PROBLEM STATEMENT ▸
An exact copy of all the data is required.

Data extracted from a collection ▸

Thecc1EG027814 Thecc1EG027817 Thecc1EG027833 Thecc1EG027865 Thecc1EG027894 Thecc1EG027900 Thecc1EG027904 Thecc1EG027944 Thecc1EG027945 Thecc1EG027964 Thecc1EG027993 Thecc1EG028012 Thecc1EG028013 Thecc1EG028021 Thecc1EG028032 Thecc1EG028038 Thecc1EG028039 Thecc1EG028044 Thecc1EG028061 Thecc1EG028252 Thecc1EG028258 Thecc1EG028259 Thecc1EG028262 Thecc1EG028269 Thecc1EG028287
Thecc1EG028294 Thecc1EG028295 Thecc1EG028298 Thecc1EG028311 Thecc1EG028312 Thecc1EG028313 Thecc1EG028321 Thecc1EG028322 Thecc1EG028337 Thecc1EG028354 Thecc1EG028364 Thecc1EG028413 Thecc1EG028415 Thecc1EG028416 Thecc1EG028429 Thecc1EG028445 Thecc1EG028512 Thecc1EG028516 Thecc1EG028518 Thecc1EG028523 Thecc1EG028549 Thecc1EG028563 Thecc1EG028575 Thecc1EG028576 Thecc1EG028593
Thecc1EG028608 Thecc1EG028663 Thecc1EG028679 Thecc1EG028680 Thecc1EG028682 Thecc1EG028686 Thecc1EG028690 Thecc1EG028696 Thecc1EG028711 Thecc1EG028712 Thecc1EG028737 Thecc1EG028740 Thecc1EG028742 Thecc1EG028743 Thecc1EG028744 Thecc1EG028752 Thecc1EG028754 Thecc1EG028756 Thecc1EG028757 Thecc1EG028766 Thecc1EG028767 Thecc1EG028770 Thecc1EG028773 Thecc1EG028782 Thecc1EG028831
Thecc1EG028835 Thecc1EG028838 Thecc1EG028841 Thecc1EG028848 Thecc1EG028849 Thecc1EG028857 Thecc1EG028861 Thecc1EG028862 Thecc1EG028870 Thecc1EG028872 Thecc1EG028874 Thecc1EG028876 Thecc1EG028882 Thecc1EG028884 Thecc1EG028887 Thecc1EG028888 Thecc1EG028895 Thecc1EG028898 Thecc1EG028899 Thecc1EG028902 Thecc1EG028903 Thecc1EG028905 Thecc1EG028909 Thecc1EG028921 Thecc1EG028937
Thecc1EG028946 Thecc1EG028959 Thecc1EG028967 Thecc1EG028984 Thecc1EG028994 Thecc1EG028995 Thecc1EG029001 Thecc1EG029031 Thecc1EG029032 Thecc1EG029045 Thecc1EG029049 Thecc1EG029052 Thecc1EG029057 Thecc1EG029058 Thecc1EG029059 Thecc1EG029062 Thecc1EG029065 Thecc1EG029067 Thecc1EG029069 Thecc1EG029070 Thecc1EG029071 Thecc1EG029074 Thecc1EG029087 Thecc1EG029090 Thecc1EG029092
Thecc1EG029097 Thecc1EG029099 Thecc1EG029103 Thecc1EG029104 Thecc1EG029112 Thecc1EG029117 Thecc1EG029118 Thecc1EG029121 Thecc1EG029126 Thecc1EG029128 Thecc1EG029130 Thecc1EG029137 Thecc1EG029139 Thecc1EG029141 Thecc1EG029155 Thecc1EG029157 Thecc1EG029159 Thecc1EG029163 Thecc1EG029178 Thecc1EG029186 Thecc1EG029207 Thecc1EG029211 Thecc1EG029213 Thecc1EG029217 Thecc1EG029218
Thecc1EG029220 Thecc1EG029221 Thecc1EG029229 Thecc1EG029239 Thecc1EG029240 Thecc1EG029246 Thecc1EG029250 Thecc1EG029253 Thecc1EG029258 Thecc1EG029273 Thecc1EG029274 Thecc1EG029275 Thecc1EG029278 Thecc1EG029285 Thecc1EG029290 Thecc1EG029291 Thecc1EG029295 Thecc1EG029297 Thecc1EG029303 Thecc1EG029309 Thecc1EG029310 Thecc1EG029312 Thecc1EG029313 Thecc1EG029315 Thecc1EG029319
Thecc1EG029320 Thecc1EG029325 Thecc1EG029326 Thecc1EG029327 Thecc1EG029331 Thecc1EG029350 Thecc1EG029352 Thecc1EG029357 Thecc1EG029358 Thecc1EG029383 Thecc1EG029389 Thecc1EG029390 Thecc1EG029392 Thecc1EG029404 Thecc1EG029405 Thecc1EG029406 Thecc1EG029418 Thecc1EG029420 Thecc1EG029429 Thecc1EG029430 Thecc1EG029432 Thecc1EG029433 Thecc1EG029448 Thecc1EG029450 Thecc1EG029454
Thecc1EG029458 Thecc1EG029459 Thecc1EG029468 Thecc1EG029474 Thecc1EG029477 Thecc1EG029478 Thecc1EG029482 Thecc1EG029483 Thecc1EG029488 Thecc1EG029492 Thecc1EG029496 Thecc1EG029502 Thecc1EG029514 Thecc1EG029515 Thecc1EG029522 Thecc1EG029523 Thecc1EG029524 Thecc1EG029526 Thecc1EG029534 Thecc1EG029538 Thecc1EG029539 Thecc1EG029543 Thecc1EG029544 Thecc1EG029553 Thecc1EG029559
Thecc1EG029562 Thecc1EG029573 Thecc1EG029574 Thecc1EG029575 Thecc1EG029576 Thecc1EG029578 Thecc1EG029588 Thecc1EG029593 Thecc1EG029600 Thecc1EG029605 Thecc1EG029606 Thecc1EG029623 Thecc1EG029626 Thecc1EG029627 Thecc1EG029630 Thecc1EG029635 Thecc1EG029636 Thecc1EG029641 Thecc1EG029643 Thecc1EG029645 Thecc1EG029654 Thecc1EG029655 Thecc1EG029663 Thecc1EG029664 Thecc1EG029665
Thecc1EG029669 Thecc1EG029670 Thecc1EG029673 Thecc1EG029675 Thecc1EG029678 Thecc1EG029680 Thecc1EG029688 Thecc1EG029696 Thecc1EG029697 Thecc1EG029699 Thecc1EG029702 Thecc1EG029703 Thecc1EG029705 Thecc1EG029709 Thecc1EG029714 Thecc1EG029715 Thecc1EG029718 Thecc1EG029722 Thecc1EG029726 Thecc1EG029728 Thecc1EG029734 Thecc1EG029738 Thecc1EG029755 Thecc1EG029768 Thecc1EG029779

WRITTEN SOLUTION ▸
Thecc1EG027814 Thecc1EG027817 Thecc1EG027833 Thecc1EG027865 Thecc1EG027894 Thecc1EG027900 Thecc1EG027904 Thecc1EG027944 Thecc1EG027945 Thecc1EG027964 Thecc1EG027993 Thecc1EG028012 Thecc1EG028013 Thecc1EG028021 Thecc1EG028032 Thecc1EG028038 Thecc1EG028039 Thecc1EG028044 Thecc1EG028061 Thecc1EG028252 Thecc1EG028258 Thecc1EG028259 Thecc1EG028262 Thecc1EG028269 Thecc1EG028287
Thecc1EG028294 Thecc1EG028295 Thecc1EG028298 Thecc1EG028311 Thecc1EG028312 Thecc1EG028313 Thecc1EG028321 Thecc1EG028322 Thecc1EG028337 Thecc1EG028354 Thecc1EG028364 Thecc1EG028413 Thecc1EG028415 Thecc1EG028416 Thecc1EG028429 Thecc1EG028445 Thecc1EG028512 Thecc1EG028516 Thecc1EG028518 Thecc1EG028523 Thecc1EG028549 Thecc1EG028563 Thecc1EG028575 Thecc1EG028576 Thecc1EG028593
Thecc1EG028608 Thecc1EG028663 Thecc1EG028679 Thecc1EG028680 Thecc1EG028682 Thecc1EG028686 Thecc1EG028690 Thecc1EG028696 Thecc1EG028711 Thecc1EG028712 Thecc1EG028737 Thecc1EG028740 Thecc1EG028742 Thecc1EG028743 Thecc1EG028744 Thecc1EG028752 Thecc1EG028754 Thecc1EG028756 Thecc1EG028757 Thecc1EG028766 Thecc1EG028767 Thecc1EG028770 Thecc1EG028773 Thecc1EG028782 Thecc1EG028831
Thecc1EG028835 Thecc1EG028838 Thecc1EG028841 Thecc1EG028848 Thecc1EG028849 Thecc1EG028857 Thecc1EG028861 Thecc1EG028862 Thecc1EG028870 Thecc1EG028872 Thecc1EG028874 Thecc1EG028876 Thecc1EG028882 Thecc1EG028884 Thecc1EG028887 Thecc1EG028888 Thecc1EG028895 Thecc1EG028898 Thecc1EG028899 Thecc1EG028902 Thecc1EG028903 Thecc1EG028905 Thecc1EG028909 Thecc1EG028921 Thecc1EG028937
Thecc1EG028946 Thecc1EG028959 Thecc1EG028967 Thecc1EG028984 Thecc1EG028994 Thecc1EG028995 Thecc1EG029001 Thecc1EG029031 Thecc1EG029032 Thecc1EG029045 Thecc1EG029049 Thecc1EG029052 Thecc1EG029057 Thecc1EG029058 Thecc1EG029059 Thecc1EG029062 Thecc1EG029065 Thecc1EG029067 Thecc1EG029069 Thecc1EG029070 Thecc1EG029071 Thecc1EG029074 Thecc1EG029087 Thecc1EG029090 Thecc1EG029092
Thecc1EG029097 Thecc1EG029099 Thecc1EG029103 Thecc1EG029104 Thecc1EG029112 Thecc1EG029117 Thecc1EG029118 Thecc1EG029121 Thecc1EG029126 Thecc1EG029128 Thecc1EG029130 Thecc1EG029137 Thecc1EG029139 Thecc1EG029141 Thecc1EG029155 Thecc1EG029157 Thecc1EG029159 Thecc1EG029163 Thecc1EG029178 Thecc1EG029186 Thecc1EG029207 Thecc1EG029211 Thecc1EG029213 Thecc1EG029217 Thecc1EG029218
Thecc1EG029220 Thecc1EG029221 Thecc1EG029229 Thecc1EG029239 Thecc1EG029240 Thecc1EG029246 Thecc1EG029250 Thecc1EG029253 Thecc1EG029258 Thecc1EG029273 Thecc1EG029274 Thecc1EG029275 Thecc1EG029278 Thecc1EG029285 Thecc1EG029290 Thecc1EG029291 Thecc1EG029295 Thecc1EG029297 Thecc1EG029303 Thecc1EG029309 Thecc1EG029310 Thecc1EG029312 Thecc1EG029313 Thecc1EG029315 Thecc1EG029319
Thecc1EG029320 Thecc1EG029325 Thecc1EG029326 Thecc1EG029327 Thecc1EG029331 Thecc1EG029350 Thecc1EG029352 Thecc1EG029357 Thecc1EG029358 Thecc1EG029383 Thecc1EG029389 Thecc1EG029390 Thecc1EG029392 Thecc1EG029404 Thecc1EG029405 Thecc1EG029406 Thecc1EG029418 Thecc1EG029420 Thecc1EG029429 Thecc1EG029430 Thecc1EG029432 Thecc1EG029433 Thecc1EG029448 Thecc1EG029450 Thecc1EG029454
Thecc1EG029458 Thecc1EG029459 Thecc1EG029468 Thecc1EG029474 Thecc1EG029477 Thecc1EG029478 Thecc1EG029482 Thecc1EG029483 Thecc1EG029488 Thecc1EG029492 Thecc1EG029496 Thecc1EG029502 Thecc1EG029514 Thecc1EG029515 Thecc1EG029522 Thecc1EG029523 Thecc1EG029524 Thecc1EG029526 Thecc1EG029534 Thecc1EG029538 Thecc1EG029539 Thecc1EG029543 Thecc1EG029544 Thecc1EG029553 Thecc1EG029559
Thecc1EG029562 Thecc1EG029573 Thecc1EG029574 Thecc1EG029575 Thecc1EG029576 Thecc1EG029578 Thecc1EG029588 Thecc1EG029593 Thecc1EG029600 Thecc1EG029605 Thecc1EG029606 Thecc1EG029623 Thecc1EG029626 Thecc1EG029627 Thecc1EG029630 Thecc1EG029635 Thecc1EG029636 Thecc1EG029641 Thecc1EG029643 Thecc1EG029645 Thecc1EG029654 Thecc1EG029655 Thecc1EG029663 Thecc1EG029664 Thecc1EG029665
Thecc1EG029669 Thecc1EG029670 Thecc1EG029673 Thecc1EG029675 Thecc1EG029678 Thecc1EG029680 Thecc1EG029688 Thecc1EG029696 Thecc1EG029697 Thecc1EG029699 Thecc1EG029702 Thecc1EG029703 Thecc1EG029705 Thecc1EG029709 Thecc1EG029714 Thecc1EG029715 Thecc1EG029718 Thecc1EG029722 Thecc1EG029726 Thecc1EG029728 Thecc1EG029734 Thecc1EG029738 Thecc1EG029755 Thecc1EG029768 Thecc1EG029779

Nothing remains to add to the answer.